▶ Instructions to follow
The records should be restated exactly from their first line through the line with "- Schmidt A" in it.

▶ Material supplied
[References]
- Haccard O and Jessus C. Oocyte maturation, Mos and cyclins--a matter of synthesis: two functionally redundant ways to induce meiotic maturation. Cell Cycle 5:1152-9 (2006) doi:10.4161/cc.5.11.2800
- Crane R et al. Aurora A, meiosis and mitosis. Biol Cell 96:215-29 (2004) doi:10.1016/j.biolcel.2003.09.008
- Perdiguero E and Nebreda AR. Regulation of Cdc25C activity during the meiotic G2/M transition. Cell Cycle 3:733-7 (2004) doi:10.4161/cc.3.6.906
- Perry JA and Kornbluth S. Cdc25 and Wee1: analogous opposites? Cell Div 2:12 (2007) doi:10.1186/1747-1028-2-12
- Jessus C and Ozon R. How does Xenopus oocyte acquire its competence to undergo meiotic maturation? Biol Cell 96:187-92 (2004) doi:10.1016/j.biolcel.2003.12.007
- Revenkova E and Jessberger R. Shaping meiotic prophase chromosomes: cohesins and synaptonemal complex proteins. Chromosoma 115:235-40 (2006) doi:10.1007/s00412-006-0060-x
- Belloc E et al. Sequential waves of polyadenylation and deadenylation define a translation circuit that drives meiotic progression. Biochem Soc Trans 36:665-70 (2008) doi:10.1042/BST0360665
- Pesin JA and Orr-Weaver TL. Regulation of APC/C activators in mitosis and meiosis. Annu Rev Cell Dev Biol 24:475-99 (2008) doi:10.1146/annurev.cellbio.041408.115949
- Tang W et al. Cdc2 and Mos regulate Emi2 stability to promote the meiosis I-meiosis II transition. Mol Biol Cell 19:3536-43 (2008) doi:10.1091/mbc.E08-04-0417
- Wu JQ and Kornbluth S. Across the meiotic divide - CSF activity in the post-Emi2/XErp1 era. J Cell Sci 121:3509-14 (2008) doi:10.1242/jcs.036855
- Schmidt A et al. Cytostatic factor: an activity that puts the cell cycle on hold. J Cell Sci 119:1213-8 (2006) doi:10.1242/jcs.02919
- Vogt E et al. Spindle formation, chromosome segregation and the spindle checkpoint in mammalian oocytes and susceptibility to meiotic error. Mutat Res 651:14-29 (2008) doi:10.1016/j.mrgentox.2007.10.015
- Perry AC and Verlhac MH. Second meiotic arrest and exit in frogs and mice. EMBO Rep 9:246-51 (2008) doi:10.1038/embor.2008.22
- Tunquist BJ et al. Spindle checkpoint proteins Mad1 and Mad2 are required for cytostatic factor-mediated metaphase arrest. J Cell Biol 163:1231-42 (2003) doi:10.1083/jcb.200306153
- Hutchins JR et al. Regulation of Cdc2/cyclin B activation in Xenopus egg extracts via inhibitory phosphorylation of Cdc25C phosphatase by Ca(2+)/calmodulin-dependent protein [corrected] kinase II. Mol Biol Cell 14:4003-14 (2003) doi:10.1091/mbc.E03-02-0061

▶ Task output
[References]
- Haccard O and Jessus C. Oocyte maturation, Mos and cyclins--a matter of synthesis: two functionally redundant ways to induce meiotic maturation. Cell Cycle 5:1152-9 (2006) doi:10.4161/cc.5.11.2800
- Crane R et al. Aurora A, meiosis and mitosis. Biol Cell 96:215-29 (2004) doi:10.1016/j.biolcel.2003.09.008
- Perdiguero E and Nebreda AR. Regulation of Cdc25C activity during the meiotic G2/M transition. Cell Cycle 3:733-7 (2004) doi:10.4161/cc.3.6.906
- Perry JA and Kornbluth S. Cdc25 and Wee1: analogous opposites? Cell Div 2:12 (2007) doi:10.1186/1747-1028-2-12
- Jessus C and Ozon R. How does Xenopus oocyte acquire its competence to undergo meiotic maturation? Biol Cell 96:187-92 (2004) doi:10.1016/j.biolcel.2003.12.007
- Revenkova E and Jessberger R. Shaping meiotic prophase chromosomes: cohesins and synaptonemal complex proteins. Chromosoma 115:235-40 (2006) doi:10.1007/s00412-006-0060-x
- Belloc E et al. Sequential waves of polyadenylation and deadenylation define a translation circuit that drives meiotic progression. Biochem Soc Trans 36:665-70 (2008) doi:10.1042/BST0360665
- Pesin JA and Orr-Weaver TL. Regulation of APC/C activators in mitosis and meiosis. Annu Rev Cell Dev Biol 24:475-99 (2008) doi:10.1146/annurev.cellbio.041408.115949
- Tang W et al. Cdc2 and Mos regulate Emi2 stability to promote the meiosis I-meiosis II transition. Mol Biol Cell 19:3536-43 (2008) doi:10.1091/mbc.E08-04-0417
- Wu JQ and Kornbluth S. Across the meiotic divide - CSF activity in the post-Emi2/XErp1 era. J Cell Sci 121:3509-14 (2008) doi:10.1242/jcs.036855
- Schmidt A et al. Cytostatic factor: an activity that puts the cell cycle on hold. J Cell Sci 119:1213-8 (2006) doi:10.1242/jcs.02919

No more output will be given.